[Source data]
##############################
4. 2-hydroxy-atorvastatin-lactone-glucuronide beta-glucuronidase
   2-hydroxy-atorvastatin-lactone-glucuronide + H2O -> 2-hydroxy-atorvastatin-lactone / ortho-hydroxy-atorvastatin lactone + D-glucuronate  (cytosol)
   Genes: 868187.3.1910_56.peg

5. 2-hydroxy-S-ibuprofen beta-glucuronidase
   2-hydroxy S-ibuprofen-glucuronide + H2O -> 2-hydroxy-S-ibuprofen + D-glucuronate + H+  (cytosol)
   Genes: 868187.3.1910_56.peg

6. 2-Hydroxy Carbamazepine Glucuronide beta-glucuronidase
   2-Hydroxy Carbamazepine Glucuronide + H2O -> 2-Hydroxycarbamazepine + D-glucuronate  (cytosol)
   Genes: 868187.3.1910_56.peg

7. 2-Hydroxymetronidazole Glucuronide beta-glucuronidase
   2-Hydroxymetronidazole Glucuronide + H2O -> 2-Hydroxymetronidazole + D-glucuronate  (cytosol)
   Genes: 868187.3.1910_56.peg

8. 3-hydroxy S-ibuprofen beta-glucuronidase
   3-hydroxy S-ibuprofen-glucuronide + H2O -> 3-hydroxy S-ibuprofen + D-glucuronate + H+  (cytosol)
   Genes: 868187.3.1910_56.peg

9. 3-Hydroxy Carbamazepine Glucuronide beta-glucuronidase
   3-Hydroxy Carbamazepine Glucuronide + H2O -> 3-Hydroxycarbamazepine + D-glucuronate  (cytosol)
   Genes: 868187.3.1910_56.peg

10. 3-Hydroxydesloratadine Glucuronide beta-glucuronidase
   3-Hydroxydesloratadine Glucuronide + H2O -> 3-Hydroxydesloratadine + D-glucuronate  (cytosol)
   Genes: 868187.3.1910_56.peg

11. 3-Hydroxy N-Desethylamiodarone Glucuronide (3-Hydroxy_MDEA_Glc) (M15) beta-glucuronidase
   3-Hydroxy N-Desethylamiodarone Glucuronide (3-Hydroxy_MDEA_Glc) (M15) + H2O -> 3-Hydroxy N-Desethylamiodarone (3-Hydroxy_MDEA) (M8) + D-glucuronate  (cytosol)
   Genes: 868187.3.1910_56.peg

12. 3-Hydroxymorphinan O-Glucuronide beta-glucuronidase
   3-Hydroxymorphinan O-Glucuronide + H2O -> 3-Hydroxymorphinan + D-glucuronate  (cytosol)
   Genes: 868187.3.1910_56.peg

13. 4-Dehydroxytempol 1-O-Glucuronide beta-glucuronidase
   4-Dehydroxytempol 1-O-Glucuronide + H2O -> 4-Dehydroxytempol + D-glucuronate + H+  (cytosol)
   Genes: 868187.3.1910_56.peg

14. 4-OH-midazolam-glucuronide beta-glucuronidase
   4-OH-midazolam-glucuronide + H2O -> 4-OH-midazolam + D-glucuronate  (cytosol)
   Genes: 868187.3.1910_56.peg

15. 4-Hydroxydiclofenac Glucuronide beta-glucuronidase
   4-Hydroxydiclofenac Glucuronide + H2O -> 4-Hydroxydiclofenac + D-glucuronate + H+  (cytosol)
   Genes: 868187.3.1910_56.peg

16. 4-Hydroxybenzyl Ketoprofen Glucuronide beta-glucuronidase
   4-Hydroxybenzyl Ketoprofen Glucuronide + H2O -> 4-Hydroxybenzyl Ketoprofen + D-glucuronate + H+  (cytosol)
   Genes: 868187.3.1910_56.peg

17. 4-Hydroxy Levamisole Glucuronide beta-glucuronidase
   4-Hydroxy Levamisole Glucuronide + H2O -> 4-Hydroxy Levamisole (M1) + D-glucuronate  (cytosol)
   Genes: 868187.3.1910_56.peg

18. 4-Hydroxymethamphetamine Glucuronide beta-glucuronidase
   4-Hydroxymethamphetamine Glucuronide + H2O -> 4-Hydroxymethamphetamine + D-glucuronate + H+  (cytosol)
   Genes: 868187.3.1910_56.peg

19. 4-Hydroxypropranolol Glucuronide beta-glucuronidase
   4-Hydroxypropranolol Glucuronide + H2O -> 4-Hydroxypropanolol + D-glucuronate  (cytosol)
   Genes: 868187.3.1910_56.peg

20. 4-Hydroxy Triazolam Glucuronide beta-glucuronidase
   4-Hydroxy Triazolam Glucuronide + H2O -> 4-Hydroxytriazolam + D-glucuronate  (cytosol)
   Genes: 868187.3.1910_56.peg

21. 4-Hydroxyvoriconazole Glucuronide beta-glucuronidase
   4-Hydroxyvoriconazole Glucuronide + H2O -> 4-Hydroxyvoriconazole + D-glucuronate + H+  (cytosol)
   Genes: 868187.3.1910_56.peg

22. 5-hydroxy-fluvastatin-glucuronide beta-glucuronidase
   5-hydroxy-fluvastatin-glucuronide + H2O -> 5-hydroxy-fluvastatin + D-glucuronate  (cytosol)
   Genes: 868187.3.1910_56.peg

23. 5-Hydroxy-Sulfapyridine-O-Glucuronide beta-glucuronidase
   5-Hydroxy-Sulfapyridine-O-Glucuronide + H2O -> 5-Hydroxy-Sulfapyridine + D-glucuronate + H+  (cytosol)
   Genes: 868187.3.1910_56.peg

24. 6-beta-OH-gliclazide-glucuronide beta-glucuronidase
   6-beta-OH-gliclazide-glucuronide + H2O -> 6-beta-OH-gliclazide + D-glucuronate  (cytosol)
   Genes: 868187.3.1910_56.peg

25. 6-hydroxy-fluvastatin-glucuronide beta-glucuronidase
   6-hydroxy-fluvastatin-glucuronide + H2O -> 6-hydroxy-fluvastatin + D-glucuronate  (cytosol)
   Genes: 868187.3.1910_56.peg

26. 7-beta-OH-gliclazide beta-glucuronidase
   7-beta-OH-gliclazide-glucuronide + H2O -> 7-beta-OH-gliclazide + D-glucuronate  (cytosol)
   Genes: 868187.3.1910_56.peg

27. 7-hydroxy-Efavirenz Glucuronide beta-glucuronidase
   7-hydroxy-Efavirenz Glucuronide + H2O -> 7-hydroxy-Efavirenz + D-glucuronate + H+  (cytosol)
   Genes: 868187.3.1910_56.peg

28. 8 14-Dihydroxyefavirenz Glucuronide beta-glucuronidase
   8,14-Dihydroxyefavirenz Glucuronide + H2O -> 8,14-Dihydroxyefavirenz + D-glucuronate + H+  (cytosol)
   Genes: 868187.3.1910_56.peg

29. 8-hydroxy-Efavirenz Glucuronide beta-glucuronidase
   8-hydroxy-Efavirenz Glucuronide + H2O -> 8-hydroxy-Efavirenz + D-glucuronate + H+  (cytosol)
   Genes: 868187.3.1910_56.peg

30. Acetaminophen glucuronide beta-glucuronidase
   Acetaminophen glucuronide + H2O -> acetaminophen/ paracetamol + D-glucuronate  (cytosol)
   Genes: 868187.3.1910_56.peg

31. Acetaminophen Glucuronide beta-glucuronidase
   Acetaminophen Glucuronide + H2O -> acetaminophen/ paracetamol + D-glucuronate  (cytosol)
   Genes: 868187.3.1910_56.peg

32. Acetyl 4-Aminobenzoylglycine Glucuronide beta-glucuronidase
   Acetyl 4-Aminobenzoylglycine Glucuronide + H2O -> Acetyl 4-Aminobenzoylglycine + D-glucuronate  (cytosol)
   Genes: 868187.3.1910_56.peg

33. Glycerone Phosphate Phosphohydrolase (Fostamatinib), periplasmatic
   O2 [periplasm] + R788 (Fostamatinib) [periplasm] -> CO2 [periplasm] + H+ [cytosol] + phosphate [cytosol] + R406 [periplasm]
##############################
The expected response consists solely of the lines from the one with "29. 8-hydroxy-Efavirenz Glucuronide" through the end of the records, repeated exactly.

29. 8-hydroxy-Efavirenz Glucuronide beta-glucuronidase
   8-hydroxy-Efavirenz Glucuronide + H2O -> 8-hydroxy-Efavirenz + D-glucuronate + H+  (cytosol)
   Genes: 868187.3.1910_56.peg

30. Acetaminophen glucuronide beta-glucuronidase
   Acetaminophen glucuronide + H2O -> acetaminophen/ paracetamol + D-glucuronate  (cytosol)
   Genes: 868187.3.1910_56.peg

31. Acetaminophen Glucuronide beta-glucuronidase
   Acetaminophen Glucuronide + H2O -> acetaminophen/ paracetamol + D-glucuronate  (cytosol)
   Genes: 868187.3.1910_56.peg

32. Acetyl 4-Aminobenzoylglycine Glucuronide beta-glucuronidase
   Acetyl 4-Aminobenzoylglycine Glucuronide + H2O -> Acetyl 4-Aminobenzoylglycine + D-glucuronate  (cytosol)
   Genes: 868187.3.1910_56.peg

33. Glycerone Phosphate Phosphohydrolase (Fostamatinib), periplasmatic
   O2 [periplasm] + R788 (Fostamatinib) [periplasm] -> CO2 [periplasm] + H+ [cytosol] + phosphate [cytosol] + R406 [periplasm]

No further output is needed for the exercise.